One Sunday, our Sunday school class decided instead of wasting our valuable Sunday school’s lesson time on class business, we would have a weekday salad-dessert luncheon.  With the help of the church’s capable kitchen staff and the class fellowship committee one of the church’s class rooms was setup for the occasion.  There was an abundance of flavorful salads, sandwiches and desserts provided by class members.

The person that brought and gave me this KEEPER recipe is our Sunday school teacher.  I highly admire and respect her. She is Bible knowledgeable and her teaching has the rare ability to bring Bible history to life.  She is so humble; I know she would not want me to reveal her name.  I will refer to her as “C”.  Several of the class members also wanted the recipe so I promised to put it in my column.

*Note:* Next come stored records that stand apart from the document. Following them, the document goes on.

Further reactions
  L-Threonine => 2-Oxobutanoate. L-Threonine <=> 2-Oxobutanoate + Ammonia (R00996, EC 4.3.1.19). Catalysed by threonine dehydratase: ilvA (JN531_010315).
  L-Methionine => S-Adenosyl-L-methionine. Orthophosphate + Diphosphate + S-Adenosyl-L-methionine <=> ATP + L-Methionine + H2O (R00177, EC 2.5.1.6). Catalysed by S-adenosylmethionine synthetase: metK (JN531_009050).
  D-Fructose 1,6-bisphosphate <=> D-Glyceraldehyde 3-phosphate. D-Fructose 1,6-bisphosphate <=> Glycerone phosphate + D-Glyceraldehyde 3-phosphate (R01068, EC 4.1.2.13). Catalysed by fructose-bisphosphate aldolase, class I: JN531_013490.
  Chorismate <=> Prephenate (R01715, EC 5.4.99.5). Catalysed by chorismate mutase / prephenate dehydratase: pheA (JN531_015275).
  Prephenate => Phenylpyruvate. Prephenate <=> Phenylpyruvate + H2O + CO2 (R01373, EC 4.2.1.51). Catalysed by chorismate mutase / prephenate dehydratase: pheA.
  Phenylpyruvate => L-Phenylalanine. L-Phenylalanine + 2-Oxoglutarate <=> Phenylpyruvate + L-Glutamate (R00694, EC 2.6.1.1, 2.6.1.9). Catalysed by aspartate aminotransferase: JN531_001770; histidinol-phosphate aminotransferase: hisC.
  3-(4-Hydroxyphenyl)pyruvate => L-Tyrosine. L-Tyrosine + 2-Oxoglutarate <=> 3-(4-Hydroxyphenyl)pyruvate + L-Glutamate (R00734, EC 2.6.1.1, 2.6.1.9). Catalysed by aspartate aminotransferase: JN531_001770; histidinol-phosphate aminotransferase: hisC.
  L-Arogenate => L-Phenylalanine. L-Arogenate <=> L-Phenylalanine + H2O + CO2 (R00691, EC 4.2.1.51). Catalysed by chorismate mutase / prephenate dehydratase: pheA.
  L-Serine => O-Acetyl-L-serine. L-Serine + Acetyl-CoA <=> O-Acetyl-L-serine + CoA (R00586, EC 2.3.1.30). Catalysed by serine O-acetyltransferase: cysE (JN531_001000).
  D-Ribose 5-phosphate => 5-Phospho-alpha-D-ribose 1-diphosphate. ATP + D-Ribose 5-phosphate <=> AMP + 5-Phospho-alpha-D-ribose 1-diphosphate (R01049, EC 2.7.6.1). Catalysed by ribose-phosphate pyrophosphokinase: JN531_011370.
  Pyruvate => Oxaloacetate. ATP + Pyruvate + HCO3- <=> ADP + Orthophosphate + Oxaloacetate (R00344, EC 6.4.1.1). Catalysed by pyruvate carboxylase: JN531_006690.
  3-Methyl-2-oxobutanoic acid => alpha-Isopropylmalate. alpha-Isopropylmalate + CoA <=> Acetyl-CoA + 3-Methyl-2-oxobutanoic acid + H2O (R01213, EC 2.3.3.13). Catalysed by 2-isopropylmalate synthase: leuA (JN531_013435).
  alpha-Isopropylmalate => (2R,3S)-3-Isopropylmalate. (2R,3S)-3-Isopropylmalate <=> alpha-Isopropylmalate (R10170, EC 4.2.1.33). Catalysed by 3-isopropylmalate/(R)-2-methylmalate dehydratase large subunit: leuC; 3-isopropylmalate/(R)-2-methylmalate dehydratase small subunit: leuD.
  (2R,3S)-3-Isopropylmalate => 4-Methyl-2-oxopentanoate. (2R,3S)-3-Isopropylmalate + NAD+ <=> 4-Methyl-2-oxopentanoate + CO2 + NADH + H+ (R10052, EC 1.1.1.85). Catalysed by 3-isopropylmalate dehydrogenase: leuB.
  L-Aspartate <=> Oxaloacetate. L-Aspartate + 2-Oxoglutarate <=> Oxaloacetate + L-Glutamate (R00355, EC 2.6.1.1). Catalysed by aspartate aminotransferase: JN531_001770.
  L-Aspartate => L-Asparagine. ATP + L-Aspartate + L-Glutamine + H2O <=> AMP + Diphosphate + L-Asparagine + L-Glutamate (R00578, EC 6.3.5.4). Catalysed by asparagine synthase (glutamine-hydrolysing): JN531_010055.
  L-Glutamate => L-Glutamine. ATP + L-Glutamate + Ammonia <=> ADP + Orthophosphate + L-Glutamine (R00253, EC 6.3.1.2). Catalysed by glutamine synthetase: glnA (JN531_007370).
  L-Glutamine => L-Glutamate. 2 L-Glutamate + NADP+ <=> L-Glutamine + 2-Oxoglutarate + NADPH + H+ (R00114, EC 1.4.1.13). Catalysed by glutamate synthase (NADPH) large chain: gltB (JN531_006055); glutamate synthase (NADPH) small chain: JN531_006050.
  Glycine <=> L-Serine. 5,10-Methylenetetrahydrofolate + Glycine + H2O <=> Tetrahydrofolate + L-Serine (R00945, EC 2.1.2.1). Catalysed by glycine hydroxymethyltransferase: JN531_013910.
  L-Serine => Pyruvate. L-Serine <=> Pyruvate + Ammonia (R00220, EC 4.3.1.19). Catalysed by threonine dehydratase: ilvA.
  (S)-1-Pyrroline-5-carboxylate => L-Proline. L-Proline + NAD+ <=> (S)-1-Pyrroline-5-carboxylate + NADH + H+ (R01248, EC 1.5.1.2). Catalysed by pyrroline-5-carboxylate reductase: proC.
  O-Acetyl-L-serine => S-Sulfo-L-cysteine. O-Acetyl-L-serine + Thiosulfate <=> S-Sulfo-L-cysteine + Acetate (R03132, EC 2.5.1.144). Catalysed by S-sulfo-L-cysteine synthase (O-acetyl-L-serine-dependent): cysM (JN531_015880).
  L-Histidinol => L-Histidine. L-Histidinol + 2 NAD+ + H2O <=> L-Histidine + 2 NADH + 2 H+ (R01158, EC 1.1.1.23). Catalysed by histidinol dehydrogenase: hisD.
  L-Leucine <=> 4-Methyl-2-oxopentanoate. L-Leucine + 2-Oxoglutarate <=> 4-Methyl-2-oxopentanoate + L-Glutamate (R01090, EC 2.6.1.42). Catalysed by branched-chain amino acid aminotransferase: JN531_004270, JN531_015800.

“C” did not give a measurement for the olives or pecans.  She just adds the amount of those two ingredients until it looks and taste as desired.  She did say some brand of olives taste better than others but did not name the brand that she uses.


1 (8 oz.) pkg. cream cheese, softened

½ cup mayonnaise

Pimento stuffed green-olives (brand of choice), drained & chopped

Chopped pecans

Crackers of choice


Combine cream cheese and mayonnaise; mix until smooth.  Add chopped olives and pecans.  Serve as a spread with crackers or mixture can be used as a dip.